A wash of diluted black acrylic was brushed on to darken all of the cracks and crevices. 

Each section of the cliff-face was then painted with acrylics. Here, a base of dark grayish-tan is being applied. 

Successively lighter colors were then brushed over the surface of the rocks, allowing them to blend and mix with previous coats. Rocks don't have a uniform color in nature and they shouldn't when modeled either. The final color is unbleached titanium, dry-brushed on for highlights.

Here, the first sections of rock carvings are in place and blending has begun using foam paste. The bottom of the creek bed has also been boxed in with 1/4" foamcore and the Kato truss bridge has been painted and weathered with acrylic paints. The tunnel portal is a Hydrocal plaster casting from Woodland Scenics.



How to Make Foam Paste

I stumbled on the idea for foam paste when considering what to do with all of the little bits and piles of dust left over after the carving process. I mixed a little bit of the dust with some matte medium to see if it might be useful for blending rocks together and was pleasantly surprised by how well it worked.

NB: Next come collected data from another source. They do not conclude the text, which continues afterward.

AGORA2 Escherichia coli KTE70: Tyrosine metabolism
Organism: Escherichia coli KTE70
11 reactions and 21 genes.

- 3,4-Dihydroxymandelaldehyde + H+ + NADH <=> 3,4-Dihydroxyphenylethyleneglycol + NAD+ in the cytosol. 3, 4-Dihydroxyphenylethyleneglycol:NAD+ Oxidoreductase (EC 1.1.1.1), encoded by A1UC_RS05040 or A1UC_RS08800 or WP_001058802.1 or A1UC_RS18850 or A1UC_RS18095 or WP_000135343.1 or A1UC_RS07250.
- 2,5-dihydroxybenzoate + O2 <=> H+ + Maleylpyruvate in the cytosol. Gentisate:oxygen 1,2-oxidoreductase (decyclizing), encoded by A1UC_RS16405 or WP_000131696.1.
- Maleylpyruvate <=> 3-Fumarylpyruvate in the cytosol. 3-Maleylpyruvate cis-trans-isomerase, encoded by WP_000861334.1.
- L-Arogenate + NAD+ <=> CO2 + NADH + L-tyrosine in the cytosol. Arogenate dehydrogenase (NAD+) (EC 1.3.1.43), encoded by 1182677.3.3332_10_23.peg.
- S-Adenosyl-L-methionine + NADPH + L-tyrosine <=> 5-Deoxyadenosine + H+ + Iminoglycine + L-methionine + NADP+ + p-Cresol in the cytosol. 2-iminoacetate synthase, encoded by 1182677.3.4953.peg.
- 2-Oxoglutarate + L-tyrosine <=> 3-(4-hydroxyphenyl)pyruvate + L-glutamate in the cytosol. Tyrosine Transaminase (EC 2.6.1.1, 2.6.1.5, 2.6.1.57, 2.6.1.9), encoded by 1182677.3.1356_21.peg or 1182677.3.2339_20.peg or 1182677.3.2787_21.peg or 1182677.3.3390_21.peg or 1182677.3.5030_16.peg.
- 3-(4-hydroxyphenyl)pyruvate + O2 => CO2 + homogentisate in the cytosol. 4-Hydroxyphenylpyruvate:Oxygen Oxidoreductase (EC 1.13.11.27), encoded by A1UC_RS05325 or A1UC_RS05325.
- 2 3-(4-hydroxyphenyl)pyruvate + O2 => 2 4-hydroxyphenylacetate + 2 CO2 in the cytosol. 4-Hydroxyphenylpyruvate:oxygen oxidoreductase (decarboxylating), encoded by WP_000815366.1.
- NAD+ + Prephenate => 3-(4-hydroxyphenyl)pyruvate + CO2 + NADH in the cytosol. prephenate dehydrogenase (EC 1.3.1.12), encoded by 1182677.3.3332_10_23.peg.
- NADP+ + Prephenate => 3-(4-hydroxyphenyl)pyruvate + CO2 + NADPH in the cytosol. PrephenateNADP+ oxidoreductase(decarboxylating) (EC 1.3.1.13), encoded by A1UC_RS14160.
- ATP + H+ + Protein tyrosine <=> Protein Tyrosine Phosphate + ADP in the cytosol. ATP:[protein]-L-tyrosine O-phosphotransferase (receptor-type), encoded by WP_001222705.1.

Making foam paste from green floral foam and acrylic matte medium is a quick and easy (if somewhat messy) process. It is basically a mixture of glue, foam dust and pigment and the resulting paste has a grainy, sand-like texture that is great for all sorts of scenic applications. It can be used as a sort of zip-texture ground cover, a gap filling adhesive, and a spackle-like compound for blending rock carvings and castings together. Once dry, it is strong, light weight and can be painted, sanded and carved. Tools clean up easily with soap and water. Working time is an hour or so (depending on how liquid one makes the mixture) and a 1/4" layer will cure completely overnight. Here's how I make it:

First, smash up about 8 oz of dry green floral foam. This is easy to do with your hands or with the butt of a screwdriver. The goal is to create a uniform powder. Yes, it gets everywhere but is easy to clean up with a shop-vac.

Next, pour in about 6 oz + -  of cheep, craft store matte medium. The ratio is about 4:3, foam to matte medium but you really just want enough to wet all of the foam and make a paste.

Stir very well until all of the foam dust is mixed with the matte medium.

Add pigment. This is optional but makes it quicker to work with if it already matches the scenery colors on your layout. I'm adding about a tablespoon of inexpensive raw sienna acrylic paint here.

Mix well again until you get something like peanut butter. This foam paste is now ready to use. I mix and store mine in old jelly jars with airtight lids. It can last for months.



Working with Foam Paste

Foam paste can be applied with a paintbrush, a flat stick or a finger. Here I'm using a wooden stir stick to fill and blend the gaps between two rock carvings. The foam paste sticks very well to most surfaces and dries with little or no shrinkage.  It can be thinned with water or more matte medium if desired.

A thick layer of foam paste was slathered on to glue separate layers of the cliff-face together and to fill gaps around the tunnel portal casting.

Using a wet brush, it's easy to blend the foam paste into carvings and other scenery. In the foreground, a small hill has been created from floral foam and will be covered in foam paste.

Foam paste can also be used to cover ground areas with a convincing soil texture quickly and easily. Just stipple it on with a brush for a form of zip-texturing. Here the foam paste is being applied right up to the edge of the Kato Unitrack roadbed.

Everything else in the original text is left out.